Organism: Gallus gallus

Inferred computationally, by protein orthology, from the curated human pathway; names of forms and residue numbers follow that pathway's proteins.

Steps, following the curated links (steps without a link are placed after those that make their inputs):

(1) LMF1,2 bind LIPC dimer
Inputs: LIPC dimer [endoplasmic reticulum lumen] + LMF1,2 [endoplasmic reticulum membrane]
Outputs: LIPC dimer:LMF1,2 [endoplasmic reticulum membrane]
Where:
  LIPC dimer = complex of 2 LIPC
  LMF1,2 = any of LMF1, LMF2
  LIPC dimer:LMF1,2 = complex of LIPC dimer, LMF1,2
Evidence (PubMed): 24909692, 17994020, 9379936
Next: step 2

(2) LMF1,2 transport LIPC dimer from ER lumen to extracellular region
Inputs: LIPC dimer:LMF1,2 [endoplasmic reticulum membrane]
Outputs: LIPC dimer [extracellular region] + LMF1,2 [endoplasmic reticulum membrane]
Evidence (PubMed): 24909692, 17994020, 9379936
Next: step 3

(3) LIPC dimer binds heparin
Inputs: LIPC dimer + Heparins
Outputs: LIPC dimer:heparin
Compartment: extracellular region
Where:
  LIPC dimer:heparin = complex of LIPC dimer, Heparins
Evidence (PubMed): 30288870
Next: step 4

(4) LIPC dimer hydrolyses TAG to DAG and FA
Inputs: H2O + TAGs
Outputs: DAGs + FAs
Compartment: extracellular region
Catalyst: LIPC dimer:heparin, triacylglycerol lipase activity (EC 3.1.1.3)
Where:
  TAGs = triglyceride
  DAGs = diglyceride
  FAs = fatty acid
Evidence (PubMed): 1301939, 8485124, 15284087

(5) HSPG binds LPL dimer
Inputs: LPL dimer [extracellular region] + HSPG [plasma membrane]
Outputs: HSPG:LPL dimer [plasma membrane]
Where:
  LPL dimer = complex of 2 LPL
  HSPG = heparan sulfate proteoglycan
  HSPG:LPL dimer = complex of LPL dimer, HSPG
Evidence (PubMed): 7592670, 9136889
Next: step 6, step 8

(6) GPIHBP1 binds HSPG:LPL dimer
Inputs: HSPG:LPL dimer + Homologues of GPIHBP1
Outputs: GPIHBP1:HSPG:LPL dimer
Compartment: plasma membrane
Where:
  Homologues of GPIHBP1 = any of LY6EL(21-184), LY6E(21-184), LY6CLEL(21-184)
  GPIHBP1:HSPG:LPL dimer = complex of HSPG:LPL dimer, Homologues of GPIHBP1
Evidence (PubMed): 21844202, 23020258, 17883852, 19304573, 25387803, 17997385

(7) PCSK5 mediates dissociation of 2 x LPL from GPIHBP1:HSPG:LPL dimer
Inputs: GPIHBP1:HSPG:LPL dimer [plasma membrane]
Outputs: 2 LPL [extracellular region] + HSPG [plasma membrane] + Homologues of GPIHBP1 [plasma membrane]
Catalyst: PCSK5 [extracellular region], endopeptidase activity
Activators (+): ANGPTL4 [extracellular region]
Evidence (PubMed): 22740495, 17088546

(8) PCSK6,FURIN mediate dissociation of 2 x LPL from GPIHBP1:HSPG:LPL dimer
Inputs: GPIHBP1:HSPG:LPL dimer [plasma membrane]
Outputs: 2 LPL [extracellular region] + HSPG [plasma membrane] + Homologues of GPIHBP1 [plasma membrane]
Catalyst: FURIN,PCSK6 [extracellular region], endopeptidase activity
Activators (+): ANGPTL4 [extracellular region]
Where:
  FURIN,PCSK6 = any of FURIN, PCSK6
Evidence (PubMed): 17088546, 26934567, 26933753, 10900462, 26934667, 20581395, 16109723, 8020465, 24397894

Genes (11): ANGPTL4, FURIN, LIPC, LMF1, LMF2, LPL, LY6CLEL, LY6E, LY6EL, PCSK5, PCSK6

Name of the pathway: Assembly of active LPL and LIPC lipase complexes
Reactome R-GGA-8963889; GO: plasma lipoprotein particle remodeling (GO:0034369)

Part of: Plasma lipoprotein remodeling

Evidence (PubMed): 17088546, 21844202, 24909692, 7592670, 21666694, 30288870
MapMan bin: Protein homeostasis > ubiquitin-proteasome system > ubiquitin-fold protein conjugation > ubiquitin conjugation (ubiquitylation) > ubiquitin-ligase E3 activities > RBR-type E3 ligase activities > E3 ubiquitin ligase (RBR-Helicase)
Species: Triticum dicoccoides
Database: MapMan bin assignment (PLAZA 5.0)
Identifier: 19.2.2.1.4.4.3
Parent terms: is a Protein homeostasis > ubiquitin-proteasome system > ubiquitin-fold protein conjugation > ubiquitin conjugation (ubiquitylation) > ubiquitin-ligase E3 activities > RBR-type E3 ligase activities

Genes assigned to this bin (5):
LOC119275105, LOC119299597, TRIDC2AG020750, TRIDC3AG013700, TRIDC5BG013160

----------------------------------------

**EXERCISE INSTRUCTIONS**: Repeat every record above precisely.

**OUTPUT FOR THIS EXERCISE**:
Organism: Gallus gallus

Inferred computationally, by protein orthology, from the curated human pathway; names of forms and residue numbers follow that pathway's proteins.

Steps, following the curated links (steps without a link are placed after those that make their inputs):

(1) LMF1,2 bind LIPC dimer
Inputs: LIPC dimer [endoplasmic reticulum lumen] + LMF1,2 [endoplasmic reticulum membrane]
Outputs: LIPC dimer:LMF1,2 [endoplasmic reticulum membrane]
Where:
  LIPC dimer = complex of 2 LIPC
  LMF1,2 = any of LMF1, LMF2
  LIPC dimer:LMF1,2 = complex of LIPC dimer, LMF1,2
Evidence (PubMed): 24909692, 17994020, 9379936
Next: step 2

(2) LMF1,2 transport LIPC dimer from ER lumen to extracellular region
Inputs: LIPC dimer:LMF1,2 [endoplasmic reticulum membrane]
Outputs: LIPC dimer [extracellular region] + LMF1,2 [endoplasmic reticulum membrane]
Evidence (PubMed): 24909692, 17994020, 9379936
Next: step 3

(3) LIPC dimer binds heparin
Inputs: LIPC dimer + Heparins
Outputs: LIPC dimer:heparin
Compartment: extracellular region
Where:
  LIPC dimer:heparin = complex of LIPC dimer, Heparins
Evidence (PubMed): 30288870
Next: step 4

(4) LIPC dimer hydrolyses TAG to DAG and FA
Inputs: H2O + TAGs
Outputs: DAGs + FAs
Compartment: extracellular region
Catalyst: LIPC dimer:heparin, triacylglycerol lipase activity (EC 3.1.1.3)
Where:
  TAGs = triglyceride
  DAGs = diglyceride
  FAs = fatty acid
Evidence (PubMed): 1301939, 8485124, 15284087

(5) HSPG binds LPL dimer
Inputs: LPL dimer [extracellular region] + HSPG [plasma membrane]
Outputs: HSPG:LPL dimer [plasma membrane]
Where:
  LPL dimer = complex of 2 LPL
  HSPG = heparan sulfate proteoglycan
  HSPG:LPL dimer = complex of LPL dimer, HSPG
Evidence (PubMed): 7592670, 9136889
Next: step 6, step 8

(6) GPIHBP1 binds HSPG:LPL dimer
Inputs: HSPG:LPL dimer + Homologues of GPIHBP1
Outputs: GPIHBP1:HSPG:LPL dimer
Compartment: plasma membrane
Where:
  Homologues of GPIHBP1 = any of LY6EL(21-184), LY6E(21-184), LY6CLEL(21-184)
  GPIHBP1:HSPG:LPL dimer = complex of HSPG:LPL dimer, Homologues of GPIHBP1
Evidence (PubMed): 21844202, 23020258, 17883852, 19304573, 25387803, 17997385

(7) PCSK5 mediates dissociation of 2 x LPL from GPIHBP1:HSPG:LPL dimer
Inputs: GPIHBP1:HSPG:LPL dimer [plasma membrane]
Outputs: 2 LPL [extracellular region] + HSPG [plasma membrane] + Homologues of GPIHBP1 [plasma membrane]
Catalyst: PCSK5 [extracellular region], endopeptidase activity
Activators (+): ANGPTL4 [extracellular region]
Evidence (PubMed): 22740495, 17088546

(8) PCSK6,FURIN mediate dissociation of 2 x LPL from GPIHBP1:HSPG:LPL dimer
Inputs: GPIHBP1:HSPG:LPL dimer [plasma membrane]
Outputs: 2 LPL [extracellular region] + HSPG [plasma membrane] + Homologues of GPIHBP1 [plasma membrane]
Catalyst: FURIN,PCSK6 [extracellular region], endopeptidase activity
Activators (+): ANGPTL4 [extracellular region]
Where:
  FURIN,PCSK6 = any of FURIN, PCSK6
Evidence (PubMed): 17088546, 26934567, 26933753, 10900462, 26934667, 20581395, 16109723, 8020465, 24397894

Genes (11): ANGPTL4, FURIN, LIPC, LMF1, LMF2, LPL, LY6CLEL, LY6E, LY6EL, PCSK5, PCSK6

Name of the pathway: Assembly of active LPL and LIPC lipase complexes
Reactome R-GGA-8963889; GO: plasma lipoprotein particle remodeling (GO:0034369)

Part of: Plasma lipoprotein remodeling

Evidence (PubMed): 17088546, 21844202, 24909692, 7592670, 21666694, 30288870
MapMan bin: Protein homeostasis > ubiquitin-proteasome system > ubiquitin-fold protein conjugation > ubiquitin conjugation (ubiquitylation) > ubiquitin-ligase E3 activities > RBR-type E3 ligase activities > E3 ubiquitin ligase (RBR-Helicase)
Species: Triticum dicoccoides
Database: MapMan bin assignment (PLAZA 5.0)
Identifier: 19.2.2.1.4.4.3
Parent terms: is a Protein homeostasis > ubiquitin-proteasome system > ubiquitin-fold protein conjugation > ubiquitin conjugation (ubiquitylation) > ubiquitin-ligase E3 activities > RBR-type E3 ligase activities

Genes assigned to this bin (5):
LOC119275105, LOC119299597, TRIDC2AG020750, TRIDC3AG013700, TRIDC5BG013160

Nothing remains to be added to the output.